Each year, around 2 million workplace injuries are documented. When you think of on-the-job injuries, you may think of flying objects or a hand pulled into a piece of machinery at a factory.
But there is a much more pernicious on-the-job injury that is even more common and frequently overlooked. It sneaks up on people extremely gradually over the course of several years. The injury goes undetected until the effects become impossible to disregard. Excuses are a typical reaction. “It’s just part of the aging process” or “It’s a short-term issue”. This response is normal.
And it’s unusual for people to even acknowledge that their workplace is responsible for this injury.
The insidious injury is hearing damage.
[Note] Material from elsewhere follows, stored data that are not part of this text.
Organism: Sodalis glossinidius (strain morsitans)

Member: tRNA sulfurtransferase, gene thiI (SG0659), UniProt Q2NV91, EC 2.8.1.4
  [ThiI sulfur-carrier protein]-S-sulfanyl-L-cysteine + a uridine in tRNA + 2 reduced [2Fe-2S]-[ferredoxin] + ATP + H(+) = [ThiI sulfur-carrier protein]-L-cysteine + a 4-thiouridine in tRNA + 2 oxidized [2Fe-2S]-[ferredoxin] + AMP + diphosphate [RHEA:24176]
  [ThiS sulfur-carrier protein]-C-terminal Gly-Gly-AMP + S-sulfanyl-L-cysteinyl-[cysteine desulfurase] + AH2 = [ThiS sulfur-carrier protein]-C-terminal-Gly-aminoethanethioate + L-cysteinyl-[cysteine desulfurase] + A + AMP + 2 H(+) [RHEA:43340]
  Location: Cytoplasm
  Function: Catalyzes the ATP-dependent transfer of a sulfur to tRNA to produce 4-thiouridine in position 8 of tRNAs, which functions as a near-UV photosensor. Also catalyzes the transfer of sulfur to the sulfur carrier protein ThiS, forming ThiS-thiocarboxylate. This is a step in the synthesis of thiazole, in the thiamine biosynthesis pathway. The sulfur is donated as persulfide by IscS.
  Evidence for the pathway: by sequence model

Pathway: thiamine diphosphate biosynthesis (cofactor biosynthesis) in Sodalis glossinidius (strain morsitans).
Pathway: ubiquinone biosynthesis
Organism: Cellvibrio japonicus (strain Ueda107) (Pseudomonas fluorescens subsp. cellulosa)

Class: Cofactor biosynthesis

Member: 3-octaprenyl-4-hydroxybenzoate carboxy-lyase, gene ubiD (CJA_0362), UniProt B3PI23, EC 4.1.1.98
  a 4-hydroxy-3-(all-trans-polyprenyl)benzoate + H(+) = a 2-(all-trans-polyprenyl)phenol + CO2 [RHEA:41680]
  Cofactors: prenylated FMN, Mn(2+)
  Location: Cell membrane; Peripheral membrane protein
  Function: Catalyzes the decarboxylation of 3-octaprenyl-4-hydroxy benzoate to 2-octaprenylphenol, an intermediate step in ubiquinone biosynthesis.
  Evidence for the pathway: by sequence model
Member: Ubiquinone/menaquinone biosynthesis C-methyltransferase UbiE, gene ubiE (CJA_3643), UniProt B3PH48, EC 2.1.1.163, 2.1.1.201
  a 2-demethylmenaquinol + S-adenosyl-L-methionine = a menaquinol + S-adenosyl-L-homocysteine + H(+) [RHEA:42640]
  a 2-methoxy-6-(all-trans-polyprenyl)benzene-1,4-diol + S-adenosyl-L-methionine = a 5-methoxy-2-methyl-3-(all-trans-polyprenyl)benzene-1,4-diol + S-adenosyl-L-homocysteine + H(+) [RHEA:28286]
  Evidence for the pathway: by sequence model
Regulator: Probable protein kinase UbiB, gene ubiB (CJA_3645), UniProt B3PH50, EC 2.7.-.-
  Location: Cell inner membrane; Multi-pass membrane protein
  Function: Is probably a protein kinase regulator of UbiI activity which is involved in aerobic coenzyme Q (ubiquinone) biosynthesis.
5,6,7,8-tetrahydromethanopterin biosynthesis in Methanoculleus marisnigri (strain ATCC 35101 / DSM 1498 / JR1)

Class: Cofactor biosynthesis

Member: GTP cyclohydrolase MptA, gene mptA (Memar_2173), UniProt A3CXJ6, EC 3.5.4.39
  GTP + H2O = 7,8-dihydroneopterin 2',3'-cyclic phosphate + formate + diphosphate + H(+) [RHEA:25860]
  Cofactors: Fe(2+)
  Evidence for the pathway: by sequence model
Organism: Xanthomonas citri pv. citri (strain 306)

Member: 8-amino-7-oxononanoate synthase, gene bioF (XAC0387), UniProt Q8PQD8, EC 2.3.1.47
  6-carboxyhexanoyl-[ACP] + L-alanine + H(+) = (8S)-8-amino-7-oxononanoate + holo-[ACP] + CO2 [RHEA:42288]
  Cofactors: pyridoxal 5'-phosphate
  Function: Catalyzes the decarboxylative condensation of pimeloyl-[acyl-carrier protein] and L-alanine to produce 8-amino-7-oxononanoate (AON), [acyl-carrier protein], and carbon dioxide.
  Evidence for the pathway: by sequence model
Member: Pimeloyl-[acyl-carrier protein] methyl ester esterase, gene bioH (XAC0385), UniProt Q8PQE0, EC 3.1.1.85
  6-carboxyhexanoyl-[ACP] methyl ester + H2O = 6-carboxyhexanoyl-[ACP] + methanol + H(+) [RHEA:42700]
  Location: Cytoplasm
  Function: The physiological role of BioH is to remove the methyl group introduced by BioC when the pimeloyl moiety is complete. It allows to synthesize pimeloyl-ACP via the fatty acid synthetic pathway through the hydrolysis of the ester bonds of pimeloyl-ACP esters.
  Evidence for the pathway: by sequence model

Sub-pathway: biotin from 7,8-diaminononanoate
Step 1 of 2: ATP-dependent dethiobiotin synthetase BioD, gene bioD (XAC3616), UniProt Q8PGK0, EC 6.3.3.3
  (7R,8S)-7,8-diammoniononanoate + CO2 + ATP = (4R,5S)-dethiobiotin + ADP + phosphate + 3 H(+) [RHEA:15805]
  Cofactors: Mg(2+)
  Location: Cytoplasm
  Evidence for the pathway: by sequence model
Step 2 of 2: Biotin synthase, gene bioB (XAC0388), UniProt Q8PQD7, EC 2.8.1.6
  (4R,5S)-dethiobiotin + (sulfur carrier)-SH + 2 reduced [2Fe-2S]-[ferredoxin] + 2 S-adenosyl-L-methionine = (sulfur carrier)-H + biotin + 2 5'-deoxyadenosine + 2 L-methionine + 2 oxidized [2Fe-2S]-[ferredoxin] [RHEA:22060]
  Cofactors: [4Fe-4S] cluster, [2Fe-2S] cluster
  Evidence for the pathway: by sequence model

Pathway: biotin biosynthesis (cofactor biosynthesis) in Xanthomonas citri pv. citri (strain 306).
Pathway: adenosylcobalamin biosynthesis
Organism: Nitratidesulfovibrio vulgaris (strain ATCC 29579 / DSM 644 / CCUG 34227 / NCIMB 8303 / VKM B-1760 / Hildenborough) (Desulfovibrio vulgaris)

Class: Cofactor biosynthesis

Member: Cobyric acid synthase, gene cobQ (DVU_0816), UniProt Q72DW3
  Function: Catalyzes amidations at positions B, D, E, and G on adenosylcobyrinic A,C-diamide. NH(2) groups are provided by glutamine, and one molecule of ATP is hydrogenolyzed for each amidation.
  Evidence for the pathway: by sequence model

Sub-pathway: cob(II)yrinate a,c-diamide from sirohydrochlorin (anaerobic route)
Step 1 of 10: Sirohydrochlorin cobaltochelatase CbiKC, gene cbiKc (DVU_1365), UniProt Q72CB8, EC 4.99.1.3, 4.99.1.4
  Co-sirohydrochlorin + 2 H(+) = sirohydrochlorin + Co(2+) [RHEA:15893] PMID:18457416
  siroheme + 2 H(+) = sirohydrochlorin + Fe(2+) [RHEA:24360] PMID:18457416
  Location: Cytoplasm
  Function: Catalyzes the insertion of Co(2+) into sirohydrochlorin as part of the anaerobic pathway to cobalamin biosynthesis. To a lesser extent, is also able to insert Fe(2+) into sirohydrochlorin, yielding siroheme.
Step 6 of 10: Cobalt-precorrin-5B C(1)-methyltransferase, gene cbiD (DVU_2750), UniProt P61984, EC 2.1.1.195
  Co-precorrin-5B + S-adenosyl-L-methionine = Co-precorrin-6A + S-adenosyl-L-homocysteine [RHEA:26285]
  Evidence for the pathway: by sequence model

Sub-pathway: adenosylcobalamin from cob(II)yrinate a,c-diamide
Step 7 of 7: Adenosylcobinamide-GDP ribazoletransferase, gene cobS (DVU_0914), UniProt Q72DL5, EC 2.7.8.26
  alpha-ribazole + adenosylcob(III)inamide-GDP = adenosylcob(III)alamin + GMP + H(+) [RHEA:16049]
  alpha-ribazole 5'-phosphate + adenosylcob(III)inamide-GDP = adenosylcob(III)alamin 5'-phosphate + GMP + H(+) [RHEA:23560]
  Cofactors: Mg(2+)
  Location: Cell inner membrane; Multi-pass membrane protein
  Function: Joins adenosylcobinamide-GDP and alpha-ribazole to generate adenosylcobalamin (Ado-cobalamin). Also synthesizes adenosylcobalamin 5'-phosphate from adenosylcobinamide-GDP and alpha-ribazole 5'-phosphate.
  Evidence for the pathway: by sequence model
Organism: Natronomonas pharaonis (strain ATCC 35678 / DSM 2160 / CIP 103997 / JCM 8858 / NBRC 14720 / NCIMB 2260 / Gabara) (Halobacterium pharaonis)

Member: GTP cyclohydrolase MptA, gene mptA (NP_2514A), UniProt Q3IR95, EC 3.5.4.39
  GTP + H2O = 7,8-dihydroneopterin 2',3'-cyclic phosphate + formate + diphosphate + H(+) [RHEA:25860]
  Cofactors: Fe(2+)
  Evidence for the pathway: by sequence model

Pathway: 5,6,7,8-tetrahydromethanopterin biosynthesis (cofactor biosynthesis) in Natronomonas pharaonis (strain ATCC 35678 / DSM 2160 / CIP 103997 / JCM 8858 / NBRC 14720 / NCIMB 2260 / Gabara) (Halobacterium pharaonis).
Organism: Methylorubrum extorquens (strain PA1) (Methylobacterium extorquens)

Member: 8-amino-7-oxononanoate synthase, gene Mext_0857, UniProt A9W106, EC 2.3.1.47
  6-carboxyhexanoyl-[ACP] + L-alanine + H(+) = (8S)-8-amino-7-oxononanoate + holo-[ACP] + CO2 [RHEA:42288]
  Cofactors: pyridoxal 5'-phosphate
  Function: Catalyzes the decarboxylative condensation of pimeloyl-[acyl-carrier protein] and L-alanine to produce 8-amino-7-oxononanoate (AON), [acyl-carrier protein], and carbon dioxide.

Sub-pathway: biotin from 7,8-diaminononanoate
Step 2 of 2: Biotin synthase, gene bioB (Mext_4006), UniProt A9W8M8, EC 2.8.1.6
  (4R,5S)-dethiobiotin + (sulfur carrier)-SH + 2 reduced [2Fe-2S]-[ferredoxin] + 2 S-adenosyl-L-methionine = (sulfur carrier)-H + biotin + 2 5'-deoxyadenosine + 2 L-methionine + 2 oxidized [2Fe-2S]-[ferredoxin] [RHEA:22060]
  Cofactors: [4Fe-4S] cluster, [2Fe-2S] cluster
  Evidence for the pathway: by sequence model

Pathway: biotin biosynthesis (cofactor biosynthesis) in Methylorubrum extorquens (strain PA1) (Methylobacterium extorquens).
Tetrahydrofolate biosynthesis in Gallus gallus (Chicken)

Class: Cofactor biosynthesis

Sub-pathway: 5,6,7,8-tetrahydrofolate from 7,8-dihydrofolate
Step 1 of 1: Dihydrofolate reductase, gene DHFR, UniProt P00378, EC 1.5.1.3
  (6S)-5,6,7,8-tetrahydrofolate + NADP(+) = 7,8-dihydrofolate + NADPH + H(+) [RHEA:15009]
Ubiquinone biosynthesis in Salmonella heidelberg (strain SL476)

Class: Cofactor biosynthesis

Member: 4-hydroxybenzoate octaprenyltransferase, gene ubiA (SeHA_C4576), UniProt B4TDL7, EC 2.5.1.39
  all-trans-octaprenyl diphosphate + 4-hydroxybenzoate = 4-hydroxy-3-(all-trans-octaprenyl)benzoate + diphosphate [RHEA:27782]
  Cofactors: Mg(2+)
  Location: Cell inner membrane; Multi-pass membrane protein
  Function: Catalyzes the prenylation of para-hydroxybenzoate (PHB) with an all-trans polyprenyl group. Mediates the second step in the final reaction sequence of ubiquinone-8 (UQ-8) biosynthesis, which is the condensation of the polyisoprenoid side chain with PHB, generating the first membrane-bound Q intermediate 3-octaprenyl-4-hydroxybenzoate.
  Evidence for the pathway: by sequence model
Member: Chorismate pyruvate-lyase, gene ubiC (SeHA_C4575), UniProt B4TDL6, EC 4.1.3.40
  chorismate = 4-hydroxybenzoate + pyruvate [RHEA:16505]
  Location: Cytoplasm
  Function: Removes the pyruvyl group from chorismate, with concomitant aromatization of the ring, to provide 4-hydroxybenzoate (4HB) for the ubiquinone pathway.
  Evidence for the pathway: by sequence model
Member: Ubiquinone/menaquinone biosynthesis C-methyltransferase UbiE, gene ubiE (SeHA_C4297), UniProt B4TBR3, EC 2.1.1.163, 2.1.1.201
  a 2-demethylmenaquinol + S-adenosyl-L-methionine = a menaquinol + S-adenosyl-L-homocysteine + H(+) [RHEA:42640]
  a 2-methoxy-6-(all-trans-polyprenyl)benzene-1,4-diol + S-adenosyl-L-methionine = a 5-methoxy-2-methyl-3-(all-trans-polyprenyl)benzene-1,4-diol + S-adenosyl-L-homocysteine + H(+) [RHEA:28286]
  Function: Methyltransferase required for the conversion of demethylmenaquinol (DMKH2) to menaquinol (MKH2) and the conversion of 2-polyprenyl-6-methoxy-1,4-benzoquinol (DDMQH2) to 2-polyprenyl-3-methyl-6-methoxy-1,4-benzoquinol (DMQH2).
  Evidence for the pathway: by sequence model
Member: Ubiquinone biosynthesis O-methyltransferase, gene ubiG (SeHA_C2516), UniProt B4TBE3, EC 2.1.1.222, 2.1.1.64
  a 3-demethylubiquinol + S-adenosyl-L-methionine = a ubiquinol + S-adenosyl-L-homocysteine + H(+) [RHEA:44380]
  a 3-(all-trans-polyprenyl)benzene-1,2-diol + S-adenosyl-L-methionine = a 2-methoxy-6-(all-trans-polyprenyl)phenol + S-adenosyl-L-homocysteine + H(+) [RHEA:31411]
  Evidence for the pathway: by sequence model
Regulator: Probable protein kinase UbiB, gene ubiB (SeHA_C4299), UniProt B4TBR5, EC 2.7.-.-
  Location: Cell inner membrane; Multi-pass membrane protein
  Function: Is probably a protein kinase regulator of UbiI activity which is involved in aerobic coenzyme Q (ubiquinone) biosynthesis.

There are some important steps you should take if you detect any of the numerous warning signs.
How Loud is Too Loud?
Your hearing can be irreversibly damaged with sustained exposure to as little as 85 decibels (dB) over a long period. For reference, a vacuum runs at around 75 decibels dB. A lawnmower generates 85 dB. If you’re exposed to a chainsaw or leaf blower you’re dealing with 100 dB. And the volume of a gunshot logs in at 140 dB.
How loud is your workplace? Is the most common workplace injury an issue for you? If you’re regularly exposed to something as loud as a lawnmower, even if it’s not continuous, your hearing can become damaged over time.
Signs of Hearing Injury
You’re absolutely harming your hearing if you work in a noisy environment without hearing protection.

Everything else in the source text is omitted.